By Black Dog Bone
You’ve been doing music for a long time, I think from when you were maybe 12 or 13, but at that time it was all in the streets. You make a tape you sell it, you make a CD you sell it in the streets. But now everything has changed and a lot of the people from that time they like the other way because they had more control and they didn’t have to wait for the money. How do you feel about it?

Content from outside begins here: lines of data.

Organism: Mus musculus
Source: miEAA, GO Annotations indirect mature

microRNAs (47):
mmu-let-7a-5p mmu-let-7b-5p mmu-let-7c-5p mmu-let-7d-5p mmu-let-7e-5p mmu-let-7f-5p mmu-let-7g-5p mmu-let-7i-5p mmu-miR-136-5p mmu-miR-139-5p mmu-miR-149-5p mmu-miR-15a-5p mmu-miR-17-5p mmu-miR-181a-5p mmu-miR-188-3p mmu-miR-190a-5p mmu-miR-1961 mmu-miR-19b-3p mmu-miR-223-3p mmu-miR-26a-5p mmu-miR-26b-5p mmu-miR-297b-3p mmu-miR-301b-3p mmu-miR-3057-3p mmu-miR-3065-5p
mmu-miR-3082-5p mmu-miR-30e-5p mmu-miR-3105-5p mmu-miR-340-5p mmu-miR-361-5p mmu-miR-382-5p mmu-miR-451a mmu-miR-466a-3p mmu-miR-466d-3p mmu-miR-466e-3p mmu-miR-466l-3p mmu-miR-466n-3p mmu-miR-467g mmu-miR-501-5p mmu-miR-5135 mmu-miR-541-5p mmu-miR-665-3p mmu-miR-669f-3p mmu-miR-669m-3p mmu-miR-671-5p mmu-miR-7b-5p mmu-miR-98-5p

microRNA set: nuclear localization sequence binding (GO:0008139)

Well it could go both ways. When you’re more in the streets you’re more personable, you’re face to face. With any kind of business it’s better to be face to face now we got Zoom meetings, we have everything is digital or video conferences and stuff, but when things were more face to face and more like right in front of one another, I think we had more energy, more feeling, you get to see the person instead of just having that screen in front of you. It’s a filter, everybody has filters on, you really don’t get to see the person as who they are. It’s like they are wearing make up without wearing make up. So back in the 90’s and early 2000’s when you had physical copies, when people were selling out of the trunks, people made a lot of money doing all that. You could sell 100,000 copies and make a million dollars. Now a 100,000 plays doesn’t get you as much. But then you have the overnight sensations. You get one banger, you get one slapper and it blows up and you can be famous on all the social medias. The Instagrams, the TikToks and you get your Spotify and you get over 10 million plays, you’re winning. I feel as if it can go both ways. I’m not against either way, we always adjust and move on with the times. I liked it before because I was there, and I’m here now so I’m enjoying the time now as well.
So do you feel like people are making more money now or more money before?

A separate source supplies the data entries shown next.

PHso1L
Caenorhabditis elegans, WormBase anatomy annotations

Post-embryonic cell of pedigree TL.paa, phasmid sockets.

Identifier: WBbt:0004112
Synonyms: TL.paa
Parent terms: is a post-embryonic cell; is a phasmid socket cell; part of lumbar ganglion left; part of phasmid left sensillum

Genes expressed here (16):
- daf-6 (SSD domain-containing protein): WBPaper00025237 | enriched, WBPaper00065841
- inx-5 (Innexin-5): WBPaper00034741
- lite-1 (High-energy light unresponsive protein 1): WBPaper00046411 | enriched, WBPaper00065841
- unc-53 (Adapter protein unc-53;Calponin-homology (CH) domain-containing protein): WBPaper00005353 | uncertain, WBPaper00005353
- ser-3 (G-protein coupled receptors family 1 profile domain-containing protein): WBPaper00028562
- lin-44 (Abnormal cell lineage protein 44): WBPaper00038522 | enriched, WBPaper00065841
- pnc-1 (nicotinamidase): WBPaper00045161 | enriched, WBPaper00065841
- ztf-16 (Zinc finger protein ztf-16): WBPaper00040681
- wrt-5 (Warthog protein 5): WBPaper00003717
- ver-1 (Protein ver-1): uncertain, WBPaper00005430
- ahr-1 (Aryl hydrocarbon receptor protein 1): WBPaper00013450
- hlh-29 (BHLH domain-containing protein): WBPaper00029063
- unc-73 (CRAL-TRIO domain-containing protein;DH domain-containing protein;Rho guanine nucleotide exchange factor 26;Triple functional domain protein): WBPaper00003027
- trak-1 (HAP1 N-terminal domain-containing protein): WBPaper00031987
- mab-31 (Male abnormal protein mab-31): WBPaper00036735
- alr-1 (Homeobox ARX homolog alr-1): WBPaper00026656

Genes expressed here: enriched, WBPaper00065841 (371):
aagr-4, abch-1, abcx-1, abu-12, abu-13, acc-2, acn-1, acs-3, acy-4, adt-2, agmo-1, anr-29, anr-49, atf-2, atf-8, B0393.5, B0403.5, bed-3, blmp-1, brp-1, bus-10, bus-24, C01B10.11, C02F5.14, C02F5.5,
C04F12.16, C05D9.4, C06E7.4, C06G1.1, C07E3.10, C07F11.2, C08G9.2, C09G9.5, C11H1.5, C11H1.9, C14B9.3, C15F1.2, C16B8.2, C18D11.1, C25E10.12, C25E10.5, C26B9.3, C30G12.4, C34B2.4, C34B4.3, C34C12.6, C34D1.4, C35A11.2, C36B7.5, C39E9.7,
C39E9.8, C46H11.3, C49H3.16, C50F4.8, C52G5.2, C56E10.3, cdh-3, ceh-30, ceh-43, che-14, clec-139, cnc-10, cnnm-1, col-105, col-109, col-111, col-113, col-120, col-14, col-154, col-173, col-174, col-177, col-186, col-33,
col-34, col-48, col-61, col-68, col-69, col-75, col-89, col-97, cpg-22, cpg-23, cpn-2, cuti-1, cutl-12, cutl-16, cutl-17, cutl-20, cutl-21, cutl-24, cutl-26, cutl-28, cutl-29, cutl-3, cutl-4, cutl-8, cutl-9,
cyp-23A1, daam-1, dbd-14, dbd-15, dbd-17, dbd-20, dbd-5, dbd-7, dbd-8, dbd-9, dex-1, dhs-16, dhs-5, dnj-24, dpy-13, dpy-31, dsl-1, dve-1, dyf-4, eat-20, elf-1, F01D5.6, F08G2.8, F09A5.2, F10D11.6,
F14F9.8, F15A8.1, F18E9.4, F22B7.1, F26D2.3, F26F12.5, F32D8.7, F33A8.7, F33D4.6, F35H8.2, F36H1.11, F39D8.3, F42A9.18, F44E2.4, F44F4.3, F45E4.5, F46C3.6, F46C8.8, F46G11.2, F49H12.7, F52E1.5, F55F8.8, F56B3.2, F56D3.1, F57C9.6,
F57F5.3, F57G12.2, F58E6.13, F59B10.5, F59E11.6, F59E11.7, F59F5.7, fbxa-81, fbxb-101, fbxb-118, fbxb-75, fkb-7, frpr-5, fshr-1, gad-3, ges-1, glb-15, gldi-7, gly-6, gpx-5, grd-12, grd-15, grd-16, grh-1, grl-12,
grl-18, gst-31, gst-35, H03E18.1, H10E21.4, H14N18.2, H14N18.4, H27A22.1, hex-2, hhat-1, hil-7, hpo-36, hsp-43, ifc-2, igcm-1, inpp-1, jud-4, K02G10.15, K03H9.3, K12G11.6, let-4, let-653, lgc-21, lgc-27, lgc-33,
lgc-45, lin-12, lin-26, lin-42, lin-46, lin-48, lipl-6, lips-3, lips-7, lips-9, lon-8, lpr-1, lpr-3, lpr-4, lpr-5, lpr-6, ltd-1, M03A8.3, M03E7.2, M03F4.6, mab-7, mam-5, mam-8, mboa-1, mlt-8,
mlt-9, mltn-13, mua-3, nas-13, nas-30, nas-31, nas-7, nas-8, nccd-1, ncx-3, nhr-120, nhr-183, nhr-219, nhr-25, noah-2, nsph-1.2, nssp-20, nsy-4, nsy-7, nxnr-1, oac-37, oac-46, osr-1, otpl-1, paqr-3,
pde-1, pept-2, pgph-2, phlp-2, plin-1, plst-1, pot-3, pqn-35, ptr-1, ptr-10, ptr-12, ptr-14, ptr-15, ptr-16, ptr-17, ptr-18, ptr-2, ptr-23, ptr-4, ptr-8, pugs-4, qua-1, R02E4.3, R03H10.2, R05G9R.1,
R07E5.4, R07G3.8, R08A2.5, R102.11, R11D1.13, R13H7.2, ram-5, rfip-2, rga-2, rhi-1, rhr-1, rig-4, rin-1, scav-2, sem-2, snf-12, snf-3, spi-1, spig-12, spp-13, spp-24, sqrd-1, sqt-3, srlf-1, srr-1,
sru-27, sssh-1, sta-2, str-87, suro-1, T01D3.3, T06C10.3, T06D8.10, T08B1.4, T09F5.12, T13C2.2, T16G1.2, T17H7.7, T19A5.3, T19B10.2, T20D4.3, T20F5.4, T23B12.5, T23F4.2, tep-1, tir-1, toh-1, tsen-34, tth-1, ttm-1,
ttr-20, ttx-1, txdc-12.1, tyr-5, vab-9, W01C8.5, W02F12.8, W05B10.4, W06A11.1, W06G6.10, W06G6.20, W09G12.10, wrt-6, Y105E8A.13, Y11D7A.19, Y11D7A.5, Y18H1A.9, Y22D7AL.6, Y23H5B.3, Y32G9B.1, Y32H12A.1, Y38H6A.5, Y41G9A.5, Y43D4A.5, Y45F10D.14,
Y46G5A.29, Y46H3C.5, Y46H3C.7, Y48G8AL.12, Y48G8AL.16, Y53F4B.27, Y54F10AM.6, Y56A3A.33, Y65A5A.1, Y69H2.1, Y71G12B.17, Y71G12B.25, Y73B6BL.44, zak-1, ZC443.1, zipt-2.2, ZK1290.14, ZK154.1, ZK669.3, ZK84.1, ztf-30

Well you see a lot of people right now making a lot of money. There’s people that are getting a lot of money are very abundant and just from one song. They are extremely successful from just songs from TikTok or Instagram or whatever. If you are a creator there is even people that don’t even make music and are just creating content and are in million, billion dollar homes just from that. It’s a lot of people out there that gets a lot of money from it.
What do you use most? Instagram? TikTok?
I’m more on Instagram. I started on TikTok, a lot of things with like more people that I personally know I’m on Facebook as well still you know. I’ve been here since MySpace so we bring it back to the MySpace days and Soundcloud and stuff where it was first starting. Right now I’m adjusting more to the TikTok and the Instagram.

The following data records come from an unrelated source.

Organism: Sus scrofa
Source: Gene Ontology annotations
Aspect: biological process
Evidence codes: IBA biological aspect of ancestor; IEA electronic annotation

Genes annotated directly (2):
- EARS2: involved in, IEA; IBA
- EPRS1 (glutamyl-prolyl-tRNA synthetase 1): involved in, IEA

GO term: glutamyl-tRNA aminoacylation
The process of coupling glutamate to glutamyl-tRNA, catalyzed by glutamyl-tRNA synthetase. The glutamyl-tRNA synthetase is a class-I synthetase. The activated amino acid is transferred to the 2'-OH group of a glutamic acid-accetping tRNA. The 2'-O-aminoacyl-tRNA will ultimately migrate to the 3' position via transesterification.
Identifier: GO:0006424
Parent terms: is a tRNA aminoacylation for protein translation
Organism: Saccharomyces cerevisiae S288C
Source: Saccharomyces Genome Database phenotype annotations

Genes whose perturbation gives this phenotype (51):
- CLA4 (serine/threonine protein kinase CLA4): null, classical genetics, increased in the EC50 for alpha factor; ~50% reduction in agonist potency PMID:16467474; null, systematic mutation set, increased in the EC50 for alpha factor, an indicator of decreased agonist potency PMID:16467474
- ITR1 (myo-inositol transporter ITR1): null, systematic mutation set, >50% reduction in maximum responsiveness to pheromone PMID:16467474
- YCR006C (uncharacterized protein): null, systematic mutation set, >50% reduction in maximum responsiveness to pheromone PMID:16467474
- RAM1 (protein farnesyltransferase): null, systematic mutation set, >50% reduction in maximum responsiveness to pheromone PMID:16467474
- YNL140C (uncharacterized protein): null, systematic mutation set, >50% reduction in maximum responsiveness to pheromone PMID:16467474
- ROX1 (Rox1p): null, classical genetics PMID:23435728
- SPO19 (Spo19p): null, systematic mutation set, >50% reduction in maximum responsiveness to pheromone PMID:16467474
- SPP1 (Spp1p): null, systematic mutation set, >50% reduction in maximum responsiveness to pheromone PMID:16467474
- HAL5 (protein kinase HAL5): null, systematic mutation set, >50% reduction in maximum responsiveness to pheromone PMID:16467474
- UBC8 (E2 ubiquitin-conjugating protein UBC8): null, systematic mutation set, >50% reduction in maximum responsiveness to pheromone PMID:16467474
- MAL33 (transcription factor MAL33): null, systematic mutation set, >50% reduction in maximum responsiveness to pheromone PMID:16467474
- RSM7 (mitochondrial 37S ribosomal protein uS7m RSM7): null, systematic mutation set, >50% reduction in maximum responsiveness to pheromone PMID:16467474
- STE3 (Ste3p): reduction of function, classical genetics PMID:27150158
- SIN3 (transcriptional regulator SIN3): null, systematic mutation set, >50% reduction in maximum responsiveness to pheromone PMID:16467474
- RAX1 (Rax1p): null, classical genetics, significant reduction in maximum responsiveness PMID:16467474; overexpression, classical genetics, diminished pheromone potency and efficiency PMID:16467474
- MAY24 (May24p): null, systematic mutation set, >50% reduction in maximum responsiveness to pheromone PMID:16467474
- BUD7 (exomer complex subunit): null, systematic mutation set, >50% reduction in maximum responsiveness to pheromone PMID:16467474
- KAR4 (Kar4p): null, classical genetics, severe mating defect compared to wt using a time-limited plate mating assay PMID:37603553; reduction of function, classical genetics, severe mating defect compared to wt using a time-limited plate mating assay PMID:37603553
- GET3 (guanine nucleotide exchange factor GET3): null, classical genetics, 50% decrease in pheromone-incuded transcription PMID:18261907; null, classical genetics, phosphorylation of Fus3p and Kss1p measured PMID:18261907
- SST2 (GTPase-activating protein SST2): overexpression, classical genetics, diminished pheromone potency and efficiency PMID:16467474
- MSN5 (karyopherin MSN5): null, systematic mutation set, >50% reduction in maximum responsiveness to pheromone PMID:16467474
- SNF1 (AMP-activated serine/threonine-protein kinase catalytic subunit SNF1): null, systematic mutation set, >50% reduction in maximum responsiveness to pheromone PMID:16467474
- SAG1 (Sag1p): unspecified, heterozygous diploid, agglutinates less than wild type in response to 'a' mating pheromone; strain is homozygous MATalpha PMID:3327603
- RPL34A (60S ribosomal protein eL34 RPL34A): null, systematic mutation set, >50% reduction in maximum responsiveness to pheromone PMID:16467474
- PEX4 (E2 ubiquitin-protein ligase peroxin 4): null, systematic mutation set, >50% reduction in maximum responsiveness to pheromone PMID:16467474
- OPI7 (Dubious open reading frame; unlikely to encode a functional protein, based on available experimental and comparative sequence data; partially overlaps verified gene VID21/YDR359C): null, systematic mutation set, >50% reduction in maximum responsiveness to pheromone PMID:16467474
- LDB7 (Ldb7p): null, systematic mutation set, >50% reduction in maximum responsiveness to pheromone PMID:16467474
- TGS1 (RNA methyltransferase): null, systematic mutation set, >50% reduction in maximum responsiveness to pheromone PMID:16467474
- STE24 (zinc metalloprotease): null, systematic mutation set, >50% reduction in maximum responsiveness to pheromone PMID:16467474; null, classical genetics PMID:16963638
- SNX4 (Snx4p): null, systematic mutation set, >50% reduction in maximum responsiveness to pheromone PMID:16467474
- STE50 (Ste50p): reduction of function, classical genetics, α-factor (2μM), severe defect; ~14% of the wt response to α-factor based on reduced transcriptional activation of FU PMID:30650049; reduction of function, classical genetics, α-factor (2μM), severely defective in pheromone signaling based on reduced transcriptional activation of FUS1 PMID:36538537
- MATALPHA1 (transcriptional co-activator mating type protein alpha): conditional, classical genetics, permissive temperature (25°C) PMID:24173553
- RMD9 (Rmd9p): null, systematic mutation set, >50% reduction in maximum responsiveness to pheromone PMID:16467474
- YER084W (uncharacterized protein): null, systematic mutation set, >50% reduction in maximum responsiveness to pheromone PMID:16467474
- YDL050C: null, systematic mutation set, >50% reduction in maximum responsiveness to pheromone PMID:16467474
- RCE1 (CAAX prenyl protease): null, systematic mutation set, >50% reduction in maximum responsiveness to pheromone PMID:16467474; null, classical genetics PMID:16963638
- AXL1 (Axl1p): null, classical genetics PMID:16963638
- SLC1 (1-acylglycerol-3-phosphate O-acyltransferase SLC1): null, systematic mutation set, >50% reduction in maximum responsiveness to pheromone PMID:16467474
- STE2 (alpha-factor pheromone receptor STE2): reduction of function, classical genetics PMID:27150158
- PHO5 (acid phosphatase PHO5): null, systematic mutation set, >50% reduction in maximum responsiveness to pheromone PMID:16467474
- GET4 (protein GET4): null, systematic mutation set, >50% reduction in maximum responsiveness to pheromone PMID:16467474
- YJR087W: null, systematic mutation set, >50% reduction in maximum responsiveness to pheromone PMID:16467474
- DEG1 (pseudouridine synthase DEG1): null, systematic mutation set, >50% reduction in maximum responsiveness to pheromone PMID:16467474
- STP2 (Stp2p): null, systematic mutation set, >50% reduction in maximum responsiveness to pheromone PMID:16467474
- SLT2 (mitogen-activated serine/threonine-protein kinase SLT2): null, systematic mutation set, >50% reduction in maximum responsiveness to pheromone PMID:16467474
- RGS2 (GTPase-activating protein RGS2): overexpression, classical genetics, diminished pheromone potency and efficiency PMID:16467474
- RIM1 (Rim1p): null, systematic mutation set, >50% reduction in maximum responsiveness to pheromone PMID:16467474
- CDC33 (translation initiation factor eIF4E): conditional, classical genetics, elevated temperature (34°C) PMID:400872
- SDS3 (Sds3p): null, systematic mutation set, >50% reduction in maximum responsiveness to pheromone PMID:16467474
- DHH1 (DExD/H-box ATP-dependent RNA helicase DHH1): null, classical genetics, severe defect PMID:18182159
- ISU2 (putative iron-binding protein ISU2): null, systematic mutation set, >50% reduction in maximum responsiveness to pheromone PMID:16467474

Phenotype: mating response: decreased
The interaction between organisms leading to mating.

So you grew up in the Fillmore? When you were growing up, what was going on in the Fillmore in San Francisco?
I grew up in the era when you know Cougnut and Cellski and IMP and Cachunk, shout out to all the old school, Get Low Playaz, Seff tha Gaffla, San Quinn, D-Moes, Kilo, I could go on just in my area, just in the Fillmoe was the GLP’s and all that, but like the whole city was rockin’ back then. So I came up on that. It fueled me to see all the independent hustlers out there that made it independently in the street out the trunk you know. And then we could go across the Bay to the Too Short’s to the Luniz, Delinquents, E-40, Mac Dre, Reek Daddy, Mac Mall, all of them you know that’s my era from when I was coming up as a youngster.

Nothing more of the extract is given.